## TASK INPUTS
⁂
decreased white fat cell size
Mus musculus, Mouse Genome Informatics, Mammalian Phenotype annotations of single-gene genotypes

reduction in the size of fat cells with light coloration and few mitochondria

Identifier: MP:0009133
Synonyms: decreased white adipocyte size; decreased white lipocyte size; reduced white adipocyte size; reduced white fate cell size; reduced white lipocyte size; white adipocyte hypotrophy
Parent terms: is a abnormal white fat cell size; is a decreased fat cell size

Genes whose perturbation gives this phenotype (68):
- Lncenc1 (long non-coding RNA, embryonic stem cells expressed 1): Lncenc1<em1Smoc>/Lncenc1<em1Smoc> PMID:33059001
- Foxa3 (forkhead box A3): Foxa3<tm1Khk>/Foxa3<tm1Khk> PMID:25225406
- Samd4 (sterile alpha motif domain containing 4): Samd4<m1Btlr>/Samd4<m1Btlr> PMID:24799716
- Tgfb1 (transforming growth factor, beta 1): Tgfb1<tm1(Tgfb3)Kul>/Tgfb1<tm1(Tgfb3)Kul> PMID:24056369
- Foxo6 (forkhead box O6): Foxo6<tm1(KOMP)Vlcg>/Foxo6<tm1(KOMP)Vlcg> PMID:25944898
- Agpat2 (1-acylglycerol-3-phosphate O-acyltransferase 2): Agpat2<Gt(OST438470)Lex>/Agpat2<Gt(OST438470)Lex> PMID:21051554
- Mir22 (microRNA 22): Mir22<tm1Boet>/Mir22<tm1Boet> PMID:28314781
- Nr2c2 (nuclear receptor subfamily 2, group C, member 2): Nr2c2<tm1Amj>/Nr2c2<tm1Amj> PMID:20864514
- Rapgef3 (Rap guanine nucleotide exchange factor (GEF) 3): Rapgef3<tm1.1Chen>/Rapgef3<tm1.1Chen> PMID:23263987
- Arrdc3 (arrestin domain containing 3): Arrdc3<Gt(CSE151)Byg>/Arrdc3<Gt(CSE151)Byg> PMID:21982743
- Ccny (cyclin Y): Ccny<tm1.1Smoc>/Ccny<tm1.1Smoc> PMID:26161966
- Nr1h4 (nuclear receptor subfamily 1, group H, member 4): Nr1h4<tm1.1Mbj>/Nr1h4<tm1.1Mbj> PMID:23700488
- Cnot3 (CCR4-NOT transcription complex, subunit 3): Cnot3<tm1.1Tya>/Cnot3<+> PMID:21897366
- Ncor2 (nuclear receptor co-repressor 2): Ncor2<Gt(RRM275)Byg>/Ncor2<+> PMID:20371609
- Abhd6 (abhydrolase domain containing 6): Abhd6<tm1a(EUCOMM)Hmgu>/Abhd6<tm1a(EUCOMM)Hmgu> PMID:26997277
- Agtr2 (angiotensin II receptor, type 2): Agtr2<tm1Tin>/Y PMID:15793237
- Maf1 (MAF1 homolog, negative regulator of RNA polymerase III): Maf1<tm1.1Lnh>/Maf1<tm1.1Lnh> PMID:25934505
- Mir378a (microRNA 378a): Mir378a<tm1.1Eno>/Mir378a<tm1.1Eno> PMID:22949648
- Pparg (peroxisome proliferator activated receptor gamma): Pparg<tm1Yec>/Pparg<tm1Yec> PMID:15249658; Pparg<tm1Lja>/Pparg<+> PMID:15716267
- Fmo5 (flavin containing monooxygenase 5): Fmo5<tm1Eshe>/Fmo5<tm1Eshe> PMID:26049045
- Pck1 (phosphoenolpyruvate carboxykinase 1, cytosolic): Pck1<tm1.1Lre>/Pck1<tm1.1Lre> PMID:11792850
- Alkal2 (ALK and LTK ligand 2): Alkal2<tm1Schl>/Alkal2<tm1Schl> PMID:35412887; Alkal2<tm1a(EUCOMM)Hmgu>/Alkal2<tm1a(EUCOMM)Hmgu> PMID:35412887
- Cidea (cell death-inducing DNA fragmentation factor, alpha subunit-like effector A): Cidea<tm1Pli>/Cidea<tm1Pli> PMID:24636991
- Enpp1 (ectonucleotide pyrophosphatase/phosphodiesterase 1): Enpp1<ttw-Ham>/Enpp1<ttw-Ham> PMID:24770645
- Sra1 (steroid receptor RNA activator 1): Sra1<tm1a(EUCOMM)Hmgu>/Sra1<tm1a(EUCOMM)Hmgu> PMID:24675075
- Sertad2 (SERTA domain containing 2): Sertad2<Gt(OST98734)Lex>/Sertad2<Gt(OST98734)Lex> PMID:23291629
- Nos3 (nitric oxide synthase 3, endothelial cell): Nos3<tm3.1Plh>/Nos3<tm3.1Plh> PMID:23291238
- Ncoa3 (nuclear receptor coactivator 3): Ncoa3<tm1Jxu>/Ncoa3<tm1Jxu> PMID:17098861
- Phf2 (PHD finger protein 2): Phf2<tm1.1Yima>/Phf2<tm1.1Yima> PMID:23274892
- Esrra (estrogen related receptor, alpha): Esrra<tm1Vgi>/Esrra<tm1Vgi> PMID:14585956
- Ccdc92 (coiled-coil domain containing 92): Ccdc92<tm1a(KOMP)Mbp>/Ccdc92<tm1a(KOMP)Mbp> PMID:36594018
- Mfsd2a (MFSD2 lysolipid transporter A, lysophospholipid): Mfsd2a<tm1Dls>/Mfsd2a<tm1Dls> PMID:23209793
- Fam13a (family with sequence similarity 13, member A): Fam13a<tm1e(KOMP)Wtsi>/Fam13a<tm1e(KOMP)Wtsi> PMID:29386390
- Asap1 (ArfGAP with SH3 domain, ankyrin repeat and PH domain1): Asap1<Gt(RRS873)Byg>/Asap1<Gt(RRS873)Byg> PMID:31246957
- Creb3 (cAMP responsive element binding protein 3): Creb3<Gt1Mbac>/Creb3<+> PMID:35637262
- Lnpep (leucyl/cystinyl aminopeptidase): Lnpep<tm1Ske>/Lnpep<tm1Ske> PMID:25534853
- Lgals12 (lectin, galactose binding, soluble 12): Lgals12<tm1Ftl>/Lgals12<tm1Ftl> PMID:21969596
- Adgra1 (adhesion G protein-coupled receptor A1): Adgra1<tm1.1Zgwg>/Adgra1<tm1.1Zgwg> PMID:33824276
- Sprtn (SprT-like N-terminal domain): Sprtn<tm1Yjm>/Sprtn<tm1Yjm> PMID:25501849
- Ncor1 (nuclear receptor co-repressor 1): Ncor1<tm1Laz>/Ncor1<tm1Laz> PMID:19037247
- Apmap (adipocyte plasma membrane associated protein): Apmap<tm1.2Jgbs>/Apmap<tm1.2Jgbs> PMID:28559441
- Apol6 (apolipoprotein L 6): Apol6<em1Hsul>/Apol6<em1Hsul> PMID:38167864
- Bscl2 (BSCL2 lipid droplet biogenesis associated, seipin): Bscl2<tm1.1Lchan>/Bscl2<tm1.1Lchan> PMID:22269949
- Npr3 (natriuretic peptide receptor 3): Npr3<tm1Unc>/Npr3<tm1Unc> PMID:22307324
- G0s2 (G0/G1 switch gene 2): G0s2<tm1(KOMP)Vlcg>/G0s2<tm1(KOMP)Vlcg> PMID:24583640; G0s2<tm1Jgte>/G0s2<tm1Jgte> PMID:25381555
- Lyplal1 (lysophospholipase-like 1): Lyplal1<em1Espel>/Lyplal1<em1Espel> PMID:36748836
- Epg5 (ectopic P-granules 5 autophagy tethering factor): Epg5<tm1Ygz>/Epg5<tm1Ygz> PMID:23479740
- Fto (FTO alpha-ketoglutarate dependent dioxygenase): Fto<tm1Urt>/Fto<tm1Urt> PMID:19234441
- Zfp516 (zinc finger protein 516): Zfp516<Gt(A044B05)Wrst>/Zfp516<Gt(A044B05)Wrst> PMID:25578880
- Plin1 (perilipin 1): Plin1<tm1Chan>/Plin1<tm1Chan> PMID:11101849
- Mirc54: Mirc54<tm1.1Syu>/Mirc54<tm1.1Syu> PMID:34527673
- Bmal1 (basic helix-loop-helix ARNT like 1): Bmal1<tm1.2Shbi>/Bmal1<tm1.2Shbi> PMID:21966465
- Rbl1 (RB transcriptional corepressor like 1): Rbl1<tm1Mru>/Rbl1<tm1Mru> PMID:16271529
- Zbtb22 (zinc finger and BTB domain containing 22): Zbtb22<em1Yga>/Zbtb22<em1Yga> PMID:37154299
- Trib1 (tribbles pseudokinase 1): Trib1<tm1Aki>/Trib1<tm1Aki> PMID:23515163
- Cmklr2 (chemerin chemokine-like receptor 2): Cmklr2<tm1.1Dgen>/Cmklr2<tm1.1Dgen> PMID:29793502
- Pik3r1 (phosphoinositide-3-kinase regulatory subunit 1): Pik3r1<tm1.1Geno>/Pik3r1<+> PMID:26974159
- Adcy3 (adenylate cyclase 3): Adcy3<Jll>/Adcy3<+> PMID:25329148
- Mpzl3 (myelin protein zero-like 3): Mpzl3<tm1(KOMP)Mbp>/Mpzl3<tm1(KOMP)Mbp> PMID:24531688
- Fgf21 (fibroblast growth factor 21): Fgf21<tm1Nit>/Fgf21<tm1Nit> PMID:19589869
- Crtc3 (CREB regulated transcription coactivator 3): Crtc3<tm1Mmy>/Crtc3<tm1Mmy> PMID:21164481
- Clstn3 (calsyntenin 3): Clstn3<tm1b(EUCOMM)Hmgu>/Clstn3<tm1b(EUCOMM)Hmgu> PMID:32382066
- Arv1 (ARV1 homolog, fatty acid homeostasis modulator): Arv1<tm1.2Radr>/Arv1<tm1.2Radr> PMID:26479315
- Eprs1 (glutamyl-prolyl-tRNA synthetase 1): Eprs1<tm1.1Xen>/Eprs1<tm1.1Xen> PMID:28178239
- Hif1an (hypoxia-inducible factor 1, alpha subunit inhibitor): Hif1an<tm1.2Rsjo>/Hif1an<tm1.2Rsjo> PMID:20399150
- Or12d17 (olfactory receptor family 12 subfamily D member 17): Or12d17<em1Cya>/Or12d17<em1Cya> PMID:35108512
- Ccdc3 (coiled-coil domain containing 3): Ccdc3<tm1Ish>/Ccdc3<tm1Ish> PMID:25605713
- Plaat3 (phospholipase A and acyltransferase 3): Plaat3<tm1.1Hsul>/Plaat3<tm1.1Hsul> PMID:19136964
⁂
## TASK OBJECTIVE
Your answer must be the lines from the first line of the entries above through the line that contains "- Samd4 (sterile", written out exactly.

## RESPONSE TO THIS EXERCISE
decreased white fat cell size
Mus musculus, Mouse Genome Informatics, Mammalian Phenotype annotations of single-gene genotypes

reduction in the size of fat cells with light coloration and few mitochondria

Identifier: MP:0009133
Synonyms: decreased white adipocyte size; decreased white lipocyte size; reduced white adipocyte size; reduced white fate cell size; reduced white lipocyte size; white adipocyte hypotrophy
Parent terms: is a abnormal white fat cell size; is a decreased fat cell size

Genes whose perturbation gives this phenotype (68):
- Lncenc1 (long non-coding RNA, embryonic stem cells expressed 1): Lncenc1<em1Smoc>/Lncenc1<em1Smoc> PMID:33059001
- Foxa3 (forkhead box A3): Foxa3<tm1Khk>/Foxa3<tm1Khk> PMID:25225406
- Samd4 (sterile alpha motif domain containing 4): Samd4<m1Btlr>/Samd4<m1Btlr> PMID:24799716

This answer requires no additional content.